## Try it
Reproduce exactly the line containing "Column: 13293_2024_588_MOESM3_ESM.xlsx-male_blood-Unnamed_677" and every line after it, through the last line of the records below; add nothing.
--- START ---
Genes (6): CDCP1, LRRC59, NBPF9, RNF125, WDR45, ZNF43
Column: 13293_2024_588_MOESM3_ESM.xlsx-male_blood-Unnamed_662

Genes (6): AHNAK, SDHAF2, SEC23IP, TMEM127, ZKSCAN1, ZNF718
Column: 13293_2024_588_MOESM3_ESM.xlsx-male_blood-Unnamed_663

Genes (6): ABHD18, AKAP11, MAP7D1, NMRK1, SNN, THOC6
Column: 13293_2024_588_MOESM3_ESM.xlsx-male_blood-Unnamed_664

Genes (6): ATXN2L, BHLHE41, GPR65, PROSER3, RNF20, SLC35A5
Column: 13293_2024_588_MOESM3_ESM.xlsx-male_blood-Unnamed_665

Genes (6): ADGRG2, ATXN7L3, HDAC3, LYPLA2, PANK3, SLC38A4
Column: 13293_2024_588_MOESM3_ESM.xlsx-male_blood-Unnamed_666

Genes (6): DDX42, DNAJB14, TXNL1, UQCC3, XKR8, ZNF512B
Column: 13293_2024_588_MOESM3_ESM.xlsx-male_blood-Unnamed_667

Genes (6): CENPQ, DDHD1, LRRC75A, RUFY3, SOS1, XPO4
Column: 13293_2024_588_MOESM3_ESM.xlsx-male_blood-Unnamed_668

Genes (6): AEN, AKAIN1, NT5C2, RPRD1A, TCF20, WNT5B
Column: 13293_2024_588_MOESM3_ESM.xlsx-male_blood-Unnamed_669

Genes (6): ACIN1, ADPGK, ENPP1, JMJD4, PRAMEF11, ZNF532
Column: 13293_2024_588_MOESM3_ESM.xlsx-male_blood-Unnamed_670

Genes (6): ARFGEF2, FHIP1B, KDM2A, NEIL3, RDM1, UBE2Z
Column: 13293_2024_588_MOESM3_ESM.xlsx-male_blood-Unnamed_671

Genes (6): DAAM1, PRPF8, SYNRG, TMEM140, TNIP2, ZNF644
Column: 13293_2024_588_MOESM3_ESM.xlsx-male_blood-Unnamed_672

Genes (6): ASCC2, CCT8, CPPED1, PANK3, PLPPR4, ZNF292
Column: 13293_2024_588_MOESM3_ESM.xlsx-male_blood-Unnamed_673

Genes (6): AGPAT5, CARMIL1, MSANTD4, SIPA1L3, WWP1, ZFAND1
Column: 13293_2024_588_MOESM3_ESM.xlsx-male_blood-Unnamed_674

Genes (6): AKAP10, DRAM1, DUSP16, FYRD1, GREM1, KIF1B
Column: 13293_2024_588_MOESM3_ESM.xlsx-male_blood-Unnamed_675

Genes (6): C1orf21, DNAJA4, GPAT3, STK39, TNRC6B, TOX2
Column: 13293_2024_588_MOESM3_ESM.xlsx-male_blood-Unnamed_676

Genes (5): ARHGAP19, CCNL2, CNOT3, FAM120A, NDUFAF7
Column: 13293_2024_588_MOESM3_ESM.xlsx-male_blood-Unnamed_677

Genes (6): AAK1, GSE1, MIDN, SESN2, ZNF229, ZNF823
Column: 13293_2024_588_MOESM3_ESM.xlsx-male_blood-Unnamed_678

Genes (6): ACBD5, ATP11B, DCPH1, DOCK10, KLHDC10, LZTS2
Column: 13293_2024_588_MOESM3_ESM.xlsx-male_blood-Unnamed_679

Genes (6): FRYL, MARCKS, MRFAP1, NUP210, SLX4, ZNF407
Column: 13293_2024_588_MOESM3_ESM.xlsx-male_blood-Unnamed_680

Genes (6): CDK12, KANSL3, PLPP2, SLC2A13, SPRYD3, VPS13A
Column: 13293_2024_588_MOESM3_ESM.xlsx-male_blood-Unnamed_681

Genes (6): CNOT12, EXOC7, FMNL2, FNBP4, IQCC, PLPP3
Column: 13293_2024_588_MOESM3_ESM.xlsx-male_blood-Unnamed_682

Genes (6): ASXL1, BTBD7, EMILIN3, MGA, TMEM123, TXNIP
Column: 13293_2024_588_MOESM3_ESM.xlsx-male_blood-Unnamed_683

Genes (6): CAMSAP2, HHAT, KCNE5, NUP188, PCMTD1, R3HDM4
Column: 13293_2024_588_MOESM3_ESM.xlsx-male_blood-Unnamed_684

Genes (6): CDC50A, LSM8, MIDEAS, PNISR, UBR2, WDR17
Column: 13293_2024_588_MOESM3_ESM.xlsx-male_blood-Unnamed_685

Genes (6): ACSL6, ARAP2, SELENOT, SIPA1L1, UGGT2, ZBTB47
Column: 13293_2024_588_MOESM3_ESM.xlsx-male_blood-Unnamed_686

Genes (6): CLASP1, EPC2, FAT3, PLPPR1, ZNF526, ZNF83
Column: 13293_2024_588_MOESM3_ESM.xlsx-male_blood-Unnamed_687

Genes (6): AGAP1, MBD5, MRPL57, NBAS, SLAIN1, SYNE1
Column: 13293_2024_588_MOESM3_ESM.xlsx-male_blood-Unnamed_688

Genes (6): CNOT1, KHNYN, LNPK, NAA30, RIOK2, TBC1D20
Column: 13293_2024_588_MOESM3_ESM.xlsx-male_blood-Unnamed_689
--- END ---
## Task output
Column: 13293_2024_588_MOESM3_ESM.xlsx-male_blood-Unnamed_677

Genes (6): AAK1, GSE1, MIDN, SESN2, ZNF229, ZNF823
Column: 13293_2024_588_MOESM3_ESM.xlsx-male_blood-Unnamed_678

Genes (6): ACBD5, ATP11B, DCPH1, DOCK10, KLHDC10, LZTS2
Column: 13293_2024_588_MOESM3_ESM.xlsx-male_blood-Unnamed_679

Genes (6): FRYL, MARCKS, MRFAP1, NUP210, SLX4, ZNF407
Column: 13293_2024_588_MOESM3_ESM.xlsx-male_blood-Unnamed_680

Genes (6): CDK12, KANSL3, PLPP2, SLC2A13, SPRYD3, VPS13A
Column: 13293_2024_588_MOESM3_ESM.xlsx-male_blood-Unnamed_681

Genes (6): CNOT12, EXOC7, FMNL2, FNBP4, IQCC, PLPP3
Column: 13293_2024_588_MOESM3_ESM.xlsx-male_blood-Unnamed_682

Genes (6): ASXL1, BTBD7, EMILIN3, MGA, TMEM123, TXNIP
Column: 13293_2024_588_MOESM3_ESM.xlsx-male_blood-Unnamed_683

Genes (6): CAMSAP2, HHAT, KCNE5, NUP188, PCMTD1, R3HDM4
Column: 13293_2024_588_MOESM3_ESM.xlsx-male_blood-Unnamed_684

Genes (6): CDC50A, LSM8, MIDEAS, PNISR, UBR2, WDR17
Column: 13293_2024_588_MOESM3_ESM.xlsx-male_blood-Unnamed_685

Genes (6): ACSL6, ARAP2, SELENOT, SIPA1L1, UGGT2, ZBTB47
Column: 13293_2024_588_MOESM3_ESM.xlsx-male_blood-Unnamed_686

Genes (6): CLASP1, EPC2, FAT3, PLPPR1, ZNF526, ZNF83
Column: 13293_2024_588_MOESM3_ESM.xlsx-male_blood-Unnamed_687

Genes (6): AGAP1, MBD5, MRPL57, NBAS, SLAIN1, SYNE1
Column: 13293_2024_588_MOESM3_ESM.xlsx-male_blood-Unnamed_688

Genes (6): CNOT1, KHNYN, LNPK, NAA30, RIOK2, TBC1D20
Column: 13293_2024_588_MOESM3_ESM.xlsx-male_blood-Unnamed_689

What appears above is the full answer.